Rozenn Le Berre, De Rêves et de Papiers
547 jours avec les mineurs isolés étrangers, Paris, La Découverte, 2017, 180 pages, 16 €
Rozenn Le Berre est tout juste diplômée de sciences politiques quand elle décide de travailler comme éducatrice dans un service d’accueil pour les mineurs isolés étrangers. Dans ce premier livre, elle raconte comment elle reçoit ces jeunes filles et garçons et les interroge avant de soumettre leur dossier au Département qui tranchera sur la réalité de leur minorité et leur octroiera, le cas échéant, hébergement et scolarisation.
Pour raconter leur exil, l’auteure invente le personnage de Souley dont le voyage vers la France agrège les histoires qu’elle entend dans son bureau.
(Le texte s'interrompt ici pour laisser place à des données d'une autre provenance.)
267. Phospholipase A2 (22:6(4Z,7Z,10Z,13Z,16Z,19Z)/18:0) (phosphatidylcholine) (PLA2PC_DHA_STC_c_EXP_2)
   H2O + Phosphatidylcholine(22:6(4Z,7Z,10Z,13Z,16Z,19Z)/18:0) → 1-22:6(4Z,7Z,10Z,13Z,16Z,19Z)-2-lysophosphatidylcholine + H+ + Octadecanoate (n-C18:0)  (cytosol)
   Genes: CylT019863-RA or CylT019866-RA or CylT023476-RA or CylT025857-RA or CylT026847-RA or CylT026851-RA
   Note: Reaction included by getModelFromHomology

268. Phospholipase A2 (22:6(4Z,7Z,10Z,13Z,16Z,19Z)/18:1(9Z)) (phosphatidylcholine) (PLA2PC_DHA_OLE_c_EXP_2)
   H2O + Phosphatidylcholine(22:6(4Z,7Z,10Z,13Z,16Z,19Z)/18:1(9Z)) → 1-22:6(4Z,7Z,10Z,13Z,16Z,19Z)-2-lysophosphatidylcholine + H+ + Octadecenoate (n-C18:1)  (cytosol)
   Genes: CylT019863-RA or CylT019866-RA or CylT023476-RA or CylT025857-RA or CylT026847-RA or CylT026851-RA
   Note: Reaction included by getModelFromHomology

269. Phospholipase A2 (22:6(4Z,7Z,10Z,13Z,16Z,19Z)/22:6(4Z,7Z,10Z,13Z,16Z,19Z)) (phosphatidylcholine) (PLA2PC_DHA_DHA_c_EXP_2)
   H2O + Phosphatidylcholine(22:6(4Z,7Z,10Z,13Z,16Z,19Z)/22:6(4Z,7Z,10Z,13Z,16Z,19Z)) → 1-22:6(4Z,7Z,10Z,13Z,16Z,19Z)-2-lysophosphatidylcholine + Cervonic acid, C22:6 n-3 + H+  (cytosol)
   Genes: CylT019863-RA or CylT019866-RA or CylT023476-RA or CylT025857-RA or CylT026847-RA or CylT026851-RA
   Note: Reaction included by getModelFromHomology

270. Phospholipase A2 (14:0/18:2(9Z,12Z)) (phosphatidylcholine) (PLA2PC_MYRS_LNA_c_EXP_2)
   H2O + Phosphatidylcholine(14:0/18:2(9Z,12Z)) → 1-14:0-2-lysophosphatidylcholine + H+ + Linoleic acid (all cis C18:2) n-6  (cytosol)
   Genes: CylT019863-RA or CylT019866-RA or CylT023476-RA or CylT025857-RA or CylT026847-RA or CylT026851-RA
   Note: Reaction included by getModelFromHomology

271. Phospholipase A2 (16:0/18:2(9Z,12Z)) (phosphatidylcholine) (PLA2PC_PALM_LNA_c_EXP_2)
   H2O + Phosphatidylcholine(16:0/18:2(9Z,12Z)) → 1-16:0-2-lysophosphatidylcholine + H+ + Linoleic acid (all cis C18:2) n-6  (cytosol)
   Genes: CylT019863-RA or CylT019866-RA or CylT023476-RA or CylT025857-RA or CylT026847-RA or CylT026851-RA
   Note: Reaction included by getModelFromHomology

272. Phospholipase A2 (16:1(9Z)/18:2(9Z,12Z)) (phosphatidylcholine) (PLA2PC_HDE_LNA_c_EXP_2)
   H2O + Phosphatidylcholine(16:1(9Z)/18:2(9Z,12Z)) → 1-16:1(9Z)-2-lysophosphatidylcholine + H+ + Linoleic acid (all cis C18:2) n-6  (cytosol)
   Genes: CylT019863-RA or CylT019866-RA or CylT023476-RA or CylT025857-RA or CylT026847-RA or CylT026851-RA
   Note: Reaction included by getModelFromHomology

273. Phospholipase A2 (18:0/18:2(9Z,12Z)) (phosphatidylcholine) (PLA2PC_STC_LNA_c_EXP_2)
   H2O + Phosphatidylcholine(18:0/18:2(9Z,12Z)) → 1-18:0-2-lysophosphatidylcholine + H+ + Linoleic acid (all cis C18:2) n-6  (cytosol)
   Genes: CylT019863-RA or CylT019866-RA or CylT023476-RA or CylT025857-RA or CylT026847-RA or CylT026851-RA
   Note: Reaction included by getModelFromHomology

274. Phospholipase A2 (18:2(9Z,12Z)/14:0) (phosphatidylcholine) (PLA2PC_LNA_MYRS_c_EXP_2)
   H2O + Phosphatidylcholine(18:2(9Z,12Z)/14:0) → 1-18:2(9Z,12Z)-2-lysophosphatidylcholine + H+ + Tetradecanoate (n-C14:0)  (cytosol)
   Genes: CylT019863-RA or CylT019866-RA or CylT023476-RA or CylT025857-RA or CylT026847-RA or CylT026851-RA
   Note: Reaction included by getModelFromHomology

275. Phospholipase A2 (18:2(9Z,12Z)/16:0) (phosphatidylcholine) (PLA2PC_LNA_PALM_c_EXP_2)
   H2O + Phosphatidylcholine(18:2(9Z,12Z)/16:0) → 1-18:2(9Z,12Z)-2-lysophosphatidylcholine + H+ + Hexadecanoate (n-C16:0)  (cytosol)
   Genes: CylT019863-RA or CylT019866-RA or CylT023476-RA or CylT025857-RA or CylT026847-RA or CylT026851-RA
   Note: Reaction included by getModelFromHomology

276. Phospholipase A2 (18:2(9Z,12Z)/16:1(9Z)) (phosphatidylcholine) (PLA2PC_LNA_HDE_c_EXP_2)
   H2O + Phosphatidylcholine(18:2(9Z,12Z)/16:1(9Z)) → 1-18:2(9Z,12Z)-2-lysophosphatidylcholine + H+ + Hexadecenoate (n-C16:1)  (cytosol)
   Genes: CylT019863-RA or CylT019866-RA or CylT023476-RA or CylT025857-RA or CylT026847-RA or CylT026851-RA
   Note: Reaction included by getModelFromHomology

277. Phospholipase A2 (18:2(9Z,12Z)/18:0) (phosphatidylcholine) (PLA2PC_LNA_STC_c_EXP_2)
   H2O + Phosphatidylcholine(18:2(9Z,12Z)/18:0) → 1-18:2(9Z,12Z)-2-lysophosphatidylcholine + H+ + Octadecanoate (n-C18:0)  (cytosol)
   Genes: CylT019863-RA or CylT019866-RA or CylT023476-RA or CylT025857-RA or CylT026847-RA or CylT026851-RA
   Note: Reaction included by getModelFromHomology

278. Phospholipase A2 (18:2(9Z,12Z)/18:1(9Z)) (phosphatidylcholine) (PLA2PC_LNA_OLE_c_EXP_2)
   H2O + Phosphatidylcholine(18:2(9Z,12Z)/18:1(9Z)) → 1-18:2(9Z,12Z)-2-lysophosphatidylcholine + H+ + Octadecenoate (n-C18:1)  (cytosol)
   Genes: CylT019863-RA or CylT019866-RA or CylT023476-RA or CylT025857-RA or CylT026847-RA or CylT026851-RA
   Note: Reaction included by getModelFromHomology

279. Phospholipase A2 (18:2(9Z,12Z)/18:2(9Z,12Z) (phosphatidylcholine) (PLA2PC_LNA_LNA_c_EXP_2)
   H2O + Phosphatidylcholine(18:2(9Z,12Z)/18:2(9Z,12Z)) → 1-18:2(9Z,12Z)-2-lysophosphatidylcholine + H+ + Linoleic acid (all cis C18:2) n-6  (cytosol)
   Genes: CylT019863-RA or CylT019866-RA or CylT023476-RA or CylT025857-RA or CylT026847-RA or CylT026851-RA
   Note: Reaction included by getModelFromHomology

280. Phospholipase A2 (18:1(9Z)/18:2(9Z,12Z)) (phosphatidylcholine) (PLA2PC_OLE_LNA_c_EXP_2)
   H2O + Phosphatidylcholine(18:1(9Z)/18:2(9Z,12Z)) → 1-18:1(9Z)-2-lysophosphatidylcholine + H+ + Linoleic acid (all cis C18:2) n-6  (cytosol)
   Genes: CylT019863-RA or CylT019866-RA or CylT023476-RA or CylT025857-RA or CylT026847-RA or CylT026851-RA
   Note: Reaction included by getModelFromHomology

281. Phospholipase A2 (18:2(9Z,12Z)/22:6(4Z,7Z,10Z,13Z,16Z,19Z)) (phosphatidylcholine) (PLA2PC_LNA_DHA_c_EXP_2)
   H2O + Phosphatidylcholine(18:2(9Z,12Z)/22:6(4Z,7Z,10Z,13Z,16Z,19Z)) → 1-18:2(9Z,12Z)-2-lysophosphatidylcholine + Cervonic acid, C22:6 n-3 + H+  (cytosol)
   Genes: CylT019863-RA or CylT019866-RA or CylT023476-RA or CylT025857-RA or CylT026847-RA or CylT026851-RA
   Note: Reaction included by getModelFromHomology
## Fatty acid biosynthesis, elongation (module M00083, complete in this genome)
1) Acetyl-[acyl-carrier protein] + Malonyl-[acyl-carrier protein] => Acetoacetyl-[acp]. Acetyl-[acyl-carrier protein] + Malonyl-[acyl-carrier protein] <=> Acetoacetyl-[acp] + CO2 + Acyl-carrier protein (R04355, EC 2.3.1.179, 2.3.1.41). Catalysed by 3-oxoacyl-[acyl-carrier-protein] synthase I: WSI_01640; 3-oxoacyl-[acyl-carrier-protein] synthase II: WSI_03290.
2) Acetoacetyl-[acp] => (3R)-3-Hydroxybutanoyl-[acyl-carrier protein]. (3R)-3-Hydroxybutanoyl-[acyl-carrier protein] + NADP+ <=> Acetoacetyl-[acp] + NADPH + H+ (R04533, EC 1.1.1.100). Catalysed by 3-oxoacyl-[acyl-carrier protein] reductase: WSI_03280.
3) (3R)-3-Hydroxybutanoyl-[acyl-carrier protein] => But-2-enoyl-[acyl-carrier protein]. (3R)-3-Hydroxybutanoyl-[acyl-carrier protein] <=> But-2-enoyl-[acyl-carrier protein] + H2O (R04428, EC 4.2.1.59). Catalysed by 3-hydroxyacyl-[acyl-carrier protein] dehydratase / trans-2-decenoyl-[acyl-carrier protein] isomerase: WSI_01635; 3-hydroxyacyl-[acyl-carrier-protein] dehydratase: WSI_02120.
4) But-2-enoyl-[acyl-carrier protein] => Butyryl-[acp]. Butyryl-[acp] + NAD+ <=> But-2-enoyl-[acyl-carrier protein] + NADH + H+ (R04429, EC 1.3.1.9). Catalysed by enoyl-[acyl-carrier protein] reductase I: WSI_01645, WSI_05215. Alternatively: Butyryl-[acp] + NADP+ <=> But-2-enoyl-[acyl-carrier protein] + NADPH + H+ (R04430, EC 1.3.1.10). Catalysed by enoyl-[acyl-carrier protein] reductase I: WSI_01645, WSI_05215.
5) Butyryl-[acp] + Malonyl-[acyl-carrier protein] => 3-Oxohexanoyl-[acp]. Butyryl-[acp] + Malonyl-[acyl-carrier protein] <=> 3-Oxohexanoyl-[acp] + CO2 + Acyl-carrier protein (R04952, EC 2.3.1.179, 2.3.1.41). Catalysed by 3-oxoacyl-[acyl-carrier-protein] synthase I: WSI_01640; 3-oxoacyl-[acyl-carrier-protein] synthase II: WSI_03290.
6) 3-Oxohexanoyl-[acp] => (3R)-3-Hydroxyhexanoyl-[acyl-carrier protein]. (3R)-3-Hydroxyhexanoyl-[acyl-carrier protein] + NADP+ <=> 3-Oxohexanoyl-[acp] + NADPH + H+ (R04953, EC 1.1.1.100). Catalysed by 3-oxoacyl-[acyl-carrier protein] reductase: WSI_03280.
7) (3R)-3-Hydroxyhexanoyl-[acyl-carrier protein] => trans-Hex-2-enoyl-[acp]. (3R)-3-Hydroxyhexanoyl-[acyl-carrier protein] <=> trans-Hex-2-enoyl-[acp] + H2O (R04954, EC 4.2.1.59). Catalysed by 3-hydroxyacyl-[acyl-carrier protein] dehydratase / trans-2-decenoyl-[acyl-carrier protein] isomerase: WSI_01635; 3-hydroxyacyl-[acyl-carrier-protein] dehydratase: WSI_02120.
8) trans-Hex-2-enoyl-[acp] => Hexanoyl-[acp]. Hexanoyl-[acp] + NAD+ <=> trans-Hex-2-enoyl-[acp] + NADH + H+ (R04955, EC 1.3.1.9). Catalysed by enoyl-[acyl-carrier protein] reductase I: WSI_01645, WSI_05215. Alternatively: Hexanoyl-[acp] + NADP+ <=> trans-Hex-2-enoyl-[acp] + NADPH + H+ (R04956, EC 1.3.1.10). Catalysed by enoyl-[acyl-carrier protein] reductase I: WSI_01645, WSI_05215.
9) Hexanoyl-[acp] + Malonyl-[acyl-carrier protein] => 3-Oxooctanoyl-[acp]. Hexanoyl-[acp] + Malonyl-[acyl-carrier protein] <=> 3-Oxooctanoyl-[acp] + CO2 + Acyl-carrier protein (R04957, EC 2.3.1.179, 2.3.1.41). Catalysed by 3-oxoacyl-[acyl-carrier-protein] synthase I: WSI_01640; 3-oxoacyl-[acyl-carrier-protein] synthase II: WSI_03290.
10) 3-Oxooctanoyl-[acp] => (3R)-3-Hydroxyoctanoyl-[acyl-carrier protein]. (3R)-3-Hydroxyoctanoyl-[acyl-carrier protein] + NADP+ <=> 3-Oxooctanoyl-[acp] + NADPH + H+ (R04536, EC 1.1.1.100). Catalysed by 3-oxoacyl-[acyl-carrier protein] reductase: WSI_03280.
11) (3R)-3-Hydroxyoctanoyl-[acyl-carrier protein] => trans-Oct-2-enoyl-[acp]. (3R)-3-Hydroxyoctanoyl-[acyl-carrier protein] <=> trans-Oct-2-enoyl-[acp] + H2O (R04537, EC 4.2.1.59). Catalysed by 3-hydroxyacyl-[acyl-carrier protein] dehydratase / trans-2-decenoyl-[acyl-carrier protein] isomerase: WSI_01635; 3-hydroxyacyl-[acyl-carrier-protein] dehydratase: WSI_02120.
12) trans-Oct-2-enoyl-[acp] => Octanoyl-[acp]. Octanoyl-[acp] + NAD+ <=> trans-Oct-2-enoyl-[acp] + NADH + H+ (R04958, EC 1.3.1.9). Catalysed by enoyl-[acyl-carrier protein] reductase I: WSI_01645, WSI_05215. Alternatively: Octanoyl-[acp] + NADP+ <=> trans-Oct-2-enoyl-[acp] + NADPH + H+ (R04959, EC 1.3.1.10). Catalysed by enoyl-[acyl-carrier protein] reductase I: WSI_01645, WSI_05215.
13) Octanoyl-[acp] + Malonyl-[acyl-carrier protein] => 3-Oxodecanoyl-[acp]. Octanoyl-[acp] + Malonyl-[acyl-carrier protein] <=> 3-Oxodecanoyl-[acp] + CO2 + Acyl-carrier protein (R04960, EC 2.3.1.179, 2.3.1.41). Catalysed by 3-oxoacyl-[acyl-carrier-protein] synthase I: WSI_01640; 3-oxoacyl-[acyl-carrier-protein] synthase II: WSI_03290.
14) 3-Oxodecanoyl-[acp] => (3R)-3-Hydroxydecanoyl-[acyl-carrier protein]. (3R)-3-Hydroxydecanoyl-[acyl-carrier protein] + NADP+ <=> 3-Oxodecanoyl-[acp] + NADPH (R04534, EC 1.1.1.100). Catalysed by 3-oxoacyl-[acyl-carrier protein] reductase: WSI_03280.
15) (3R)-3-Hydroxydecanoyl-[acyl-carrier protein] => trans-Dec-2-enoyl-[acp]. (3R)-3-Hydroxydecanoyl-[acyl-carrier protein] <=> trans-Dec-2-enoyl-[acp] + H2O (R04535, EC 4.2.1.59). Catalysed by 3-hydroxyacyl-[acyl-carrier protein] dehydratase / trans-2-decenoyl-[acyl-carrier protein] isomerase: WSI_01635; 3-hydroxyacyl-[acyl-carrier-protein] dehydratase: WSI_02120.
16) trans-Dec-2-enoyl-[acp] => Decanoyl-[acp]. Decanoyl-[acp] + NAD+ <=> trans-Dec-2-enoyl-[acp] + NADH + H+ (R04961, EC 1.3.1.9). Catalysed by enoyl-[acyl-carrier protein] reductase I: WSI_01645, WSI_05215. Alternatively: Decanoyl-[acp] + NADP+ <=> trans-Dec-2-enoyl-[acp] + NADPH + H+ (R04962, EC 1.3.1.10). Catalysed by enoyl-[acyl-carrier protein] reductase I: WSI_01645, WSI_05215.
17) Decanoyl-[acp] + Malonyl-[acyl-carrier protein] => 3-Oxododecanoyl-[acp]. Decanoyl-[acp] + Malonyl-[acyl-carrier protein] <=> 3-Oxododecanoyl-[acp] + CO2 + Acyl-carrier protein (R04963, EC 2.3.1.179, 2.3.1.41). Catalysed by 3-oxoacyl-[acyl-carrier-protein] synthase I: WSI_01640; 3-oxoacyl-[acyl-carrier-protein] synthase II: WSI_03290.
18) 3-Oxododecanoyl-[acp] => (3R)-3-Hydroxydodecanoyl-[acyl-carrier protein]. (3R)-3-Hydroxydodecanoyl-[acyl-carrier protein] + NADP+ <=> 3-Oxododecanoyl-[acp] + NADPH + H+ (R04964, EC 1.1.1.100). Catalysed by 3-oxoacyl-[acyl-carrier protein] reductase: WSI_03280.
19) (3R)-3-Hydroxydodecanoyl-[acyl-carrier protein] => trans-Dodec-2-enoyl-[acp]. (3R)-3-Hydroxydodecanoyl-[acyl-carrier protein] <=> trans-Dodec-2-enoyl-[acp] + H2O (R04965, EC 4.2.1.59). Catalysed by 3-hydroxyacyl-[acyl-carrier protein] dehydratase / trans-2-decenoyl-[acyl-carrier protein] isomerase: WSI_01635; 3-hydroxyacyl-[acyl-carrier-protein] dehydratase: WSI_02120.
20) trans-Dodec-2-enoyl-[acp] => Dodecanoyl-[acyl-carrier protein]. Dodecanoyl-[acyl-carrier protein] + NAD+ <=> trans-Dodec-2-enoyl-[acp] + NADH + H+ (R04724, EC 1.3.1.9). Catalysed by enoyl-[acyl-carrier protein] reductase I: WSI_01645, WSI_05215. Alternatively: Dodecanoyl-[acyl-carrier protein] + NADP+ <=> trans-Dodec-2-enoyl-[acp] + NADPH + H+ (R04725, EC 1.3.1.10). Catalysed by enoyl-[acyl-carrier protein] reductase I: WSI_01645, WSI_05215.
21) Dodecanoyl-[acyl-carrier protein] + Malonyl-[acyl-carrier protein] => 3-Oxotetradecanoyl-[acp]. Dodecanoyl-[acyl-carrier protein] + Malonyl-[acyl-carrier protein] <=> 3-Oxotetradecanoyl-[acp] + CO2 + Acyl-carrier protein (R04726, EC 2.3.1.179, 2.3.1.41). Catalysed by 3-oxoacyl-[acyl-carrier-protein] synthase I: WSI_01640; 3-oxoacyl-[acyl-carrier-protein] synthase II: WSI_03290.
22) 3-Oxotetradecanoyl-[acp] => (3R)-3-Hydroxytetradecanoyl-[acyl-carrier protein]. (3R)-3-Hydroxytetradecanoyl-[acyl-carrier protein] + NADP+ <=> 3-Oxotetradecanoyl-[acp] + NADPH + H+ (R04566, EC 1.1.1.100). Catalysed by 3-oxoacyl-[acyl-carrier protein] reductase: WSI_03280.
23) (3R)-3-Hydroxytetradecanoyl-[acyl-carrier protein] => trans-Tetradec-2-enoyl-[acp]. (3R)-3-Hydroxytetradecanoyl-[acyl-carrier protein] <=> trans-Tetradec-2-enoyl-[acp] + H2O (R04568, EC 4.2.1.59). Catalysed by 3-hydroxyacyl-[acyl-carrier protein] dehydratase / trans-2-decenoyl-[acyl-carrier protein] isomerase: WSI_01635; 3-hydroxyacyl-[acyl-carrier-protein] dehydratase: WSI_02120.
24) trans-Tetradec-2-enoyl-[acp] => Tetradecanoyl-[acp]. Tetradecanoyl-[acp] + NAD+ <=> trans-Tetradec-2-enoyl-[acp] + NADH + H+ (R04966, EC 1.3.1.9). Catalysed by enoyl-[acyl-carrier protein] reductase I: WSI_01645, WSI_05215. Alternatively: Tetradecanoyl-[acp] + NADP+ <=> trans-Tetradec-2-enoyl-[acp] + NADPH + H+ (R04967, EC 1.3.1.10). Catalysed by enoyl-[acyl-carrier protein] reductase I: WSI_01645, WSI_05215.
25) Tetradecanoyl-[acp] + Malonyl-[acyl-carrier protein] => 3-Oxohexadecanoyl-[acp]. Tetradecanoyl-[acp] + Malonyl-[acyl-carrier protein] <=> 3-Oxohexadecanoyl-[acp] + CO2 + Acyl-carrier protein (R04968, EC 2.3.1.179, 2.3.1.41). Catalysed by 3-oxoacyl-[acyl-carrier-protein] synthase I: WSI_01640; 3-oxoacyl-[acyl-carrier-protein] synthase II: WSI_03290.
26) 3-Oxohexadecanoyl-[acp] => (3R)-3-Hydroxypalmitoyl-[acyl-carrier protein]. (3R)-3-Hydroxypalmitoyl-[acyl-carrier protein] + NADP+ <=> 3-Oxohexadecanoyl-[acp] + NADPH + H+ (R04543, EC 1.1.1.100). Catalysed by 3-oxoacyl-[acyl-carrier protein] reductase: WSI_03280.
27) (3R)-3-Hydroxypalmitoyl-[acyl-carrier protein] => trans-Hexadec-2-enoyl-[acp]. (3R)-3-Hydroxypalmitoyl-[acyl-carrier protein] <=> trans-Hexadec-2-enoyl-[acp] + H2O (R04544, EC 4.2.1.59). Catalysed by 3-hydroxyacyl-[acyl-carrier protein] dehydratase / trans-2-decenoyl-[acyl-carrier protein] isomerase: WSI_01635; 3-hydroxyacyl-[acyl-carrier-protein] dehydratase: WSI_02120.
28) trans-Hexadec-2-enoyl-[acp] => Hexadecanoyl-[acp]. Hexadecanoyl-[acp] + NAD+ <=> trans-Hexadec-2-enoyl-[acp] + NADH + H+ (R04969, EC 1.3.1.9). Catalysed by enoyl-[acyl-carrier protein] reductase I: WSI_01645, WSI_05215. Alternatively: Hexadecanoyl-[acp] + NADP+ <=> trans-Hexadec-2-enoyl-[acp] + NADPH + H+ (R04970, EC 1.3.1.10). Catalysed by enoyl-[acyl-carrier protein] reductase I: WSI_01645, WSI_05215.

Les épreuves de la traversée, la faim, la soif, l’humiliation face à des hommes qui profitent de leur détresse, la perte des amis morts en mer ou dans le désert, obligent ces jeunes à pratiquer l’euphémisme : « En général il n’y a “pas de problèmes”. Jamais. Alors, quand il y a des “petits problèmes” ou que “ça va un peu”, ou que c’est “un peu difficile”, c’est en réalité d’immenses préoccupations qu’ils trimballent sur leurs minces épaules. » Mais, au delà des récits de vie de ces jeunes qui espèrent améliorer leur sort dans l’exil, Rozenn Le Berre raconte comment sa propre vie est bouleversée par ces exilés qui comprennent le rôle décisif qui est le sien dans la décision administrative.
Son travail consiste à débusquer le faux mineur en lui posant des questions sur son parcours. Fournit-il « un récit cohérent » avec dates, faits et attitudes qui coïncident ? L’auteure cite un de ses rapports : « Jules* dit avoir commencé l’école à six ans en 2000, ce qui fait qu’il aurait donc vingt ans en 2014, et non seize. (...) Son apparence physique peut sembler supérieure à l’âge déclaré. » Refus administratif. Rozenn Le Berre rapporte les mots utilisé par le collègue qui gère le départ de Jules du foyer : « Fin de prise en charge annoncée à Jules. Chambre nettoyée Ok + draps propres. Clefs remises. RAS. » Elle évoque les « dégout et découragement » qu’elle ressent souvent dans son travail et s’inquiète de la routine et de la précipitation, « dangers vicieux » qui guettent les travailleurs sociaux, avec deux à trois entretiens de 1h30 par jour et une journée seulement pour rendre leur rapport. Elle raconte la lassitude « d’entendre toujours les mêmes histoires, surtout quand elles sont vendues avec le passeur dans un cynique package “voyage + histoire” », mais elle constate l’inégalité qu’il y a entre l’éduqué et l’analphabète dans la construction d’un récit cohérent et remarquent ceux qui arrivent facilement à toucher les travailleurs sociaux, « avec leurs yeux assez tristes pour avoir l’air crédible mais pas trop, pour ne pas avoir l’air pitoyable ». Le système est mal fait pour ces jeunes adultes venus s’arracher à la pauvreté qui s’humilient devant elle, jouent à l’adolescent qu’ils ne sont évidemment pas. Rien n’est prévu, ou presque, pour eux, alors que les mineurs, peu importe leur pays de provenance et peu importent leurs conditions de vie dans ce pays, peuvent demander une protection par l’aide sociale à l’enfance.
Il y a ceux qui ne veulent pas rester en France, amenés par la police et qui demandent tout de suite comment aller à Calais. « On oublierait presqu’ils ont quinze ans, qu’ils sont tout seuls, qu’ils ont fait 10 000 kilomètres et qu’ils vont habiter dans une tente noyée dans la boue près du port », raconte Rozenn Le Berre, qui se promet que le jour où ça ne lui fera plus rien de mettre quelqu’un dehors la nuit, elle partira. Elle démissionnera au bout d’un an et demi, malgré les moments heureux, qu’elle n’oublie pas de raconter, avec ceux qui sont hébergés et scolarisés dans le foyer. Elle est admirative qu’ils parviennent, « petit à petit, à se reconstruire, à sourire et à danser, à être pénibles et idiots comme des adolescents, à ne plus avoir peur. À vivre au lieu de survivre ».
* Les prénoms ont été changés par l’auteur du livre.